Provided records:
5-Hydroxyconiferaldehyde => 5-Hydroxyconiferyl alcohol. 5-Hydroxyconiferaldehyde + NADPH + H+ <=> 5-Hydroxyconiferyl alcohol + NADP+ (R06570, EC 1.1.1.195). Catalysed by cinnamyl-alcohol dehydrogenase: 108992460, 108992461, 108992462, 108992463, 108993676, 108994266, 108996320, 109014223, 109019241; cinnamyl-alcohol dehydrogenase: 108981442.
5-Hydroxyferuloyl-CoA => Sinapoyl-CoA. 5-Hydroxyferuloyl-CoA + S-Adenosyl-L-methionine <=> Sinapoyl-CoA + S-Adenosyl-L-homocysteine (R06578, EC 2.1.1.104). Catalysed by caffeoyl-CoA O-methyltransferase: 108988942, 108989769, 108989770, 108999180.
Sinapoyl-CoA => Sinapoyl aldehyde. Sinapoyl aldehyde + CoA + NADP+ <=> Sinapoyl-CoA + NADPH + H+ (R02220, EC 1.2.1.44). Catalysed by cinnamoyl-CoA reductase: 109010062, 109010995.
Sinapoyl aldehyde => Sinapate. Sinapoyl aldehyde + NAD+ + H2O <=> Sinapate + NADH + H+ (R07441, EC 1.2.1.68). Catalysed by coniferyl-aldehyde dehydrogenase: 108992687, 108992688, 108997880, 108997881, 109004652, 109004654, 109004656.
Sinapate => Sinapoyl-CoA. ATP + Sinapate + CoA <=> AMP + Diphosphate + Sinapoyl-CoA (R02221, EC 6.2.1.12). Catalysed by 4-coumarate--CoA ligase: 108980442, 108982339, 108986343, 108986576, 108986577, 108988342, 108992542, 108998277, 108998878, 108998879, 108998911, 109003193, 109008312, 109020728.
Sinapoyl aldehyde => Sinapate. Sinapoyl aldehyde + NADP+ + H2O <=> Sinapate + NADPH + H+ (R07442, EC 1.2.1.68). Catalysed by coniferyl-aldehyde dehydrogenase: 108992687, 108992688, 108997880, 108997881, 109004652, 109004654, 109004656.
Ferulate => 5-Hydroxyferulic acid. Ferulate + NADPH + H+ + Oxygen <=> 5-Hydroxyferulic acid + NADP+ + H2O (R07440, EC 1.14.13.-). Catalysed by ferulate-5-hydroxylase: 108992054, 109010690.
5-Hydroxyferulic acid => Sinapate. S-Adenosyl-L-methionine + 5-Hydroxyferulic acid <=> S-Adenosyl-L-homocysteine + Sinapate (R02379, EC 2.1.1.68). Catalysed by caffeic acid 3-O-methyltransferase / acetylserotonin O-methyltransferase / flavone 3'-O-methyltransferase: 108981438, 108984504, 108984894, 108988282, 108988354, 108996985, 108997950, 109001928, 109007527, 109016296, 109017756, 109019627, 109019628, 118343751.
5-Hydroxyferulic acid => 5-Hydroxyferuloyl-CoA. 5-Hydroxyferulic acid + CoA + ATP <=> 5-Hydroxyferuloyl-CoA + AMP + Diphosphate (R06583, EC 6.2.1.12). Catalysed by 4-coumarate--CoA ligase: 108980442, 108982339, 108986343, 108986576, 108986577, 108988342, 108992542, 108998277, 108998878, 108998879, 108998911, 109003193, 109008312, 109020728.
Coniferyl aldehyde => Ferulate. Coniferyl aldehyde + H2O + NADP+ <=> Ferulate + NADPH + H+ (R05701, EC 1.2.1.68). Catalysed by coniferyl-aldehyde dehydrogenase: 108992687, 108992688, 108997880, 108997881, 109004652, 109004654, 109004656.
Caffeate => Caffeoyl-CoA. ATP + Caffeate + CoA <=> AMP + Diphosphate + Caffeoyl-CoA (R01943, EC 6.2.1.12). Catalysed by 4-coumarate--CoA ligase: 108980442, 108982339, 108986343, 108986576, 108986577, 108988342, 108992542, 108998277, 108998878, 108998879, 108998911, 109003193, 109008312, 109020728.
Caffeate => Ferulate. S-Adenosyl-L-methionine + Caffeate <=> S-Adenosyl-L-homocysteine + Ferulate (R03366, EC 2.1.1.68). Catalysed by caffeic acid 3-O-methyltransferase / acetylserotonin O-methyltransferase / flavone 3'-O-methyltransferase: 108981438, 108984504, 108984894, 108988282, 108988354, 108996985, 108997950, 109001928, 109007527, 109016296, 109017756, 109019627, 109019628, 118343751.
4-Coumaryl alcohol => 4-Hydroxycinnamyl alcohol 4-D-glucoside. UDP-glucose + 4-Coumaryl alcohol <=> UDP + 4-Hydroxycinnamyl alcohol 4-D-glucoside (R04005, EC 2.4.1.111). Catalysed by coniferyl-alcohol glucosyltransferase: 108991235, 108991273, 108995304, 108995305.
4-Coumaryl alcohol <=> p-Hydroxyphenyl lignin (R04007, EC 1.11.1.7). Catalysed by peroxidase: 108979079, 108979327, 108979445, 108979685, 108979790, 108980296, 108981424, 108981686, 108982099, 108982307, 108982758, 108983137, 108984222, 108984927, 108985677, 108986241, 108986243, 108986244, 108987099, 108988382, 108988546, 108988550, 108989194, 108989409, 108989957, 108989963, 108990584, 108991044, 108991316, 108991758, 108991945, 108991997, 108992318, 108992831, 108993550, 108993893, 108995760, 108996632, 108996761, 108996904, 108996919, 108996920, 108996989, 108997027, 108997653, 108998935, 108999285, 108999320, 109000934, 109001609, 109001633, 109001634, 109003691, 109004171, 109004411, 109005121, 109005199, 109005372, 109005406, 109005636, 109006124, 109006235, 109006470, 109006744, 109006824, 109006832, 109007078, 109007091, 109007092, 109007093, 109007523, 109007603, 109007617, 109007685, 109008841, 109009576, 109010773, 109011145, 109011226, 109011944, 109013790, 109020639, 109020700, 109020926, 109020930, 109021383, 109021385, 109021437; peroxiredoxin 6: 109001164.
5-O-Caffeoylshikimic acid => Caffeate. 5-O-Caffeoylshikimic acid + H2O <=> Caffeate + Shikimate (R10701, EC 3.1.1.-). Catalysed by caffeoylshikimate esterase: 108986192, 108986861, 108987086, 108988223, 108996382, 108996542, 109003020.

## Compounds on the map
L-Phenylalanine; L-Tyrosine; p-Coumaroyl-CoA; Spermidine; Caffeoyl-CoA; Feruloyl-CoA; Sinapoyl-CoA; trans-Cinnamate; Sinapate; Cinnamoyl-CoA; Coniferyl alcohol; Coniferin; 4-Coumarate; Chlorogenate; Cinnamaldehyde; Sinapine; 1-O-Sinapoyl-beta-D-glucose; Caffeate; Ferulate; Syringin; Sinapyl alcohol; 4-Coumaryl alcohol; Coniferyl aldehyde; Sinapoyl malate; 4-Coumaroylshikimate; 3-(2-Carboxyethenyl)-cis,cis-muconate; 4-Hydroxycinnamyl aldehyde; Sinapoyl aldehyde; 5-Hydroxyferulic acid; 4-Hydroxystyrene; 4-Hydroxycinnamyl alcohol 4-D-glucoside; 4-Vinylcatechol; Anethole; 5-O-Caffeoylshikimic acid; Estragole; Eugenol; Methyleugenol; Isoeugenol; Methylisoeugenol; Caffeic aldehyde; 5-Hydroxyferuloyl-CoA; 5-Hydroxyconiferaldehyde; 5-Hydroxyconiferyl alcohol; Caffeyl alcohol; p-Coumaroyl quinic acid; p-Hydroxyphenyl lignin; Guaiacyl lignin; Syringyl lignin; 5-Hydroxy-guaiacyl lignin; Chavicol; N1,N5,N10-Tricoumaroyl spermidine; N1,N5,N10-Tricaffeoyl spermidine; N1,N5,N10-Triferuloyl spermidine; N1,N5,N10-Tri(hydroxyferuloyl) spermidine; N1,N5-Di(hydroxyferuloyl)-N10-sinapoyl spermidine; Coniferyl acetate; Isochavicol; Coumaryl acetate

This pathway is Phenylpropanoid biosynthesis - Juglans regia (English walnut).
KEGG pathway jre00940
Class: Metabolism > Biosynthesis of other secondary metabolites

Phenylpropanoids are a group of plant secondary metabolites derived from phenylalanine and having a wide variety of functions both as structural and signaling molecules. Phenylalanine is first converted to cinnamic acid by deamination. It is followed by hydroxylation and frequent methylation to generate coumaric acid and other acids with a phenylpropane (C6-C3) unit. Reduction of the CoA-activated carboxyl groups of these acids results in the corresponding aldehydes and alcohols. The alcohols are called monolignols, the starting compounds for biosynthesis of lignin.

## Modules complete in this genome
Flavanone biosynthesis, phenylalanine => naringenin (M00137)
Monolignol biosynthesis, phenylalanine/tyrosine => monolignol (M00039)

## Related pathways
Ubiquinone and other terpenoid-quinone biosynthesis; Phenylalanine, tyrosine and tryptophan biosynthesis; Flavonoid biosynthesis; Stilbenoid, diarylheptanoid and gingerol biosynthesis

Assigned task:
Return a word-for-word copy of the lines above from the one holding "Caffeate => Caffeoyl-CoA." through the one holding "4-Coumaryl alcohol <=> p-Hydroxyphenyl", with both of them included and nothing besides.

Task answer:
Caffeate => Caffeoyl-CoA. ATP + Caffeate + CoA <=> AMP + Diphosphate + Caffeoyl-CoA (R01943, EC 6.2.1.12). Catalysed by 4-coumarate--CoA ligase: 108980442, 108982339, 108986343, 108986576, 108986577, 108988342, 108992542, 108998277, 108998878, 108998879, 108998911, 109003193, 109008312, 109020728.
Caffeate => Ferulate. S-Adenosyl-L-methionine + Caffeate <=> S-Adenosyl-L-homocysteine + Ferulate (R03366, EC 2.1.1.68). Catalysed by caffeic acid 3-O-methyltransferase / acetylserotonin O-methyltransferase / flavone 3'-O-methyltransferase: 108981438, 108984504, 108984894, 108988282, 108988354, 108996985, 108997950, 109001928, 109007527, 109016296, 109017756, 109019627, 109019628, 118343751.
4-Coumaryl alcohol => 4-Hydroxycinnamyl alcohol 4-D-glucoside. UDP-glucose + 4-Coumaryl alcohol <=> UDP + 4-Hydroxycinnamyl alcohol 4-D-glucoside (R04005, EC 2.4.1.111). Catalysed by coniferyl-alcohol glucosyltransferase: 108991235, 108991273, 108995304, 108995305.
4-Coumaryl alcohol <=> p-Hydroxyphenyl lignin (R04007, EC 1.11.1.7). Catalysed by peroxidase: 108979079, 108979327, 108979445, 108979685, 108979790, 108980296, 108981424, 108981686, 108982099, 108982307, 108982758, 108983137, 108984222, 108984927, 108985677, 108986241, 108986243, 108986244, 108987099, 108988382, 108988546, 108988550, 108989194, 108989409, 108989957, 108989963, 108990584, 108991044, 108991316, 108991758, 108991945, 108991997, 108992318, 108992831, 108993550, 108993893, 108995760, 108996632, 108996761, 108996904, 108996919, 108996920, 108996989, 108997027, 108997653, 108998935, 108999285, 108999320, 109000934, 109001609, 109001633, 109001634, 109003691, 109004171, 109004411, 109005121, 109005199, 109005372, 109005406, 109005636, 109006124, 109006235, 109006470, 109006744, 109006824, 109006832, 109007078, 109007091, 109007092, 109007093, 109007523, 109007603, 109007617, 109007685, 109008841, 109009576, 109010773, 109011145, 109011226, 109011944, 109013790, 109020639, 109020700, 109020926, 109020930, 109021383, 109021385, 109021437; peroxiredoxin 6: 109001164.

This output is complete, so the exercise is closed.